Dua yang terutama adalah daya tarik keluarga burung bernama latin Psittaciformes ini dan ironi penegakan hukum yang tetap membuka ruang untuk memperdagangkan jenis-jenis kakatua ini secara bebas.

“Termasuk dalam daya tarik burung kakatua adalah warna bulunya, ukuran tubuhnya, dan kemampuan menirukan suara lain,” kata Rob Heinsohn, profesor di Fenner School of Environment and Society, The Australian National University, Canberra, dalam keterangan tertulis yang dibagikan bersamaan dengan publikasi jurnal, dikutip dari situs yang sama.

Akibatnya, sepertiga dari hampir 400 jenis burung kakatua di dunia kini telah berstatus terancam punah.

Dari jumlah itu, 89 di antaranya berada di Indonesia. Dan yang mana empat jenis berstatus terancam dan dua sangat terancam atau critically endangered alias satu tahap sebelum benar-benar dinyatakan punah di alam liar.

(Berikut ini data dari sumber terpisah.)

Gluconeogenesis in Dryoscopus gambensis

Class: Carbohydrate biosynthesis. Proteins placed by automatic annotation (unreviewed entries).

Member: phosphoenolpyruvate carboxykinase (GTP) (EC 4.1.1.32). Genes: Pck1 (DRYGAM_R08528, A0A851EW07)
  oxaloacetate + GTP = phosphoenolpyruvate + GDP + CO2 [RHEA:10388]
  L-seryl-[protein] + GTP = O-phospho-L-seryl-[protein] + GDP + H(+) [RHEA:64020]
Member: fructose-bisphosphatase (EC 3.1.3.11). Genes: Fbp1 (DRYGAM_R04811, A0A851DYB2)
  beta-D-fructose 1,6-bisphosphate + H2O = beta-D-fructose 6-phosphate + phosphate [RHEA:11064]
Member: glucose-6-phosphatase (EC 3.1.3.9). Genes: G6pc2 (DRYGAM_R04508, A0A851E5V8), G6pc (DRYGAM_R05630, A0A851EFZ3)
  D-glucose 6-phosphate + H2O = D-glucose + phosphate [RHEA:16689]
Member: triose-phosphate isomerase (EC 5.3.1.1); methylglyoxal synthase (EC 4.2.3.3). Genes: Tpi1 (DRYGAM_R02949, A0A851ELV6)
  D-glyceraldehyde 3-phosphate = dihydroxyacetone phosphate [RHEA:18585]
  dihydroxyacetone phosphate = methylglyoxal + phosphate [RHEA:17937]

“Tingginya permintaan sebagai burung peliharaan dan penangkapan dari habitat liar untuk diperdagangkan telah berkontribusi besar untuk menurunnya jumlah populasi burung kakatua di dunia,” kata Heinsohn.

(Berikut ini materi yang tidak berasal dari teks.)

Gluconeogenesis in Tieghemostelium lacteum

Class: Carbohydrate biosynthesis. Proteins placed by automatic annotation (unreviewed entries).

Member: triose-phosphate isomerase (EC 5.3.1.1). Genes: DLAC_07033 (A0A151ZE21)
  D-glyceraldehyde 3-phosphate = dihydroxyacetone phosphate [RHEA:18585]
Member: phosphoenolpyruvate carboxykinase (ATP) (EC 4.1.1.49). Genes: DLAC_07676 (A0A151ZD38), DLAC_02825 (A0A152A3J4)
  oxaloacetate + ATP = phosphoenolpyruvate + ADP + CO2 [RHEA:18617]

Namun demikian, Heinsohn mengungkap pula catatan dari hasil studi bahwa sekalipun perdagangannya cukup luas, jenis-jenis burung kakatua tak berisiko sama menjadi korban perburuan.

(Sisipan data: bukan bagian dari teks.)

Organism: Mycolicibacterium tusciae. Proteins placed by automatic annotation (unreviewed entries).

Member: phosphoenolpyruvate carboxykinase (GTP) (EC 4.1.1.32). Genes: pckG (BST47_24045, A0A1X0JIT9)
  oxaloacetate + GTP = phosphoenolpyruvate + GDP + CO2 [RHEA:10388]
Member: fructose-bisphosphatase (EC 3.1.3.11). Genes: BST47_17300 (A0A1X0JNZ1)
  beta-D-fructose 1,6-bisphosphate + H2O = beta-D-fructose 6-phosphate + phosphate [RHEA:11064]
Member: pyruvate, water dikinase (EC 2.7.9.2). Genes: BST47_17920 (A0A1X0JM49)
  pyruvate + ATP + H2O = phosphoenolpyruvate + AMP + phosphate + 2 H(+) [RHEA:11364]
Member: glucose-6-phosphate isomerase (EC 5.3.1.9). Genes: pgi (BST47_16260, A0A1X0JNF8)
  alpha-D-glucose 6-phosphate = beta-D-fructose 6-phosphate [RHEA:11816]
Member: triose-phosphate isomerase (EC 5.3.1.1). Genes: tpiA (BST47_01580, A0A1X0K0E8)
  D-glyceraldehyde 3-phosphate = dihydroxyacetone phosphate [RHEA:18585]
Member: pyruvate carboxylase (EC 6.4.1.1). Genes: BST47_12940 (A0A1X0JQI6)
  hydrogencarbonate + pyruvate + ATP = oxaloacetate + ADP + phosphate + H(+) [RHEA:20844]

Pathway: gluconeogenesis (carbohydrate biosynthesis) in Mycolicibacterium tusciae.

Tim peneliti, lanjut dia, menggunakan model kriminalogi populer untuk menganalisis faktor-faktor yang be-relasi dengan jenis kakatua yang diperdagangkan di Indonesia.

Dari enam sumber data yang digunakan, ada 31 jenis atau 34 persen dari seluruh jenis kakatua yang ada di Indonesia yang kerap diperdagangkan.

Keenam sumber data berupa pasar perdagangan kakatua yang tersebar di Maluku dan Maluku Utara, Jawa Timur, Jawa Barat, Jakarta Raya, dan Medan Sumatera Utara.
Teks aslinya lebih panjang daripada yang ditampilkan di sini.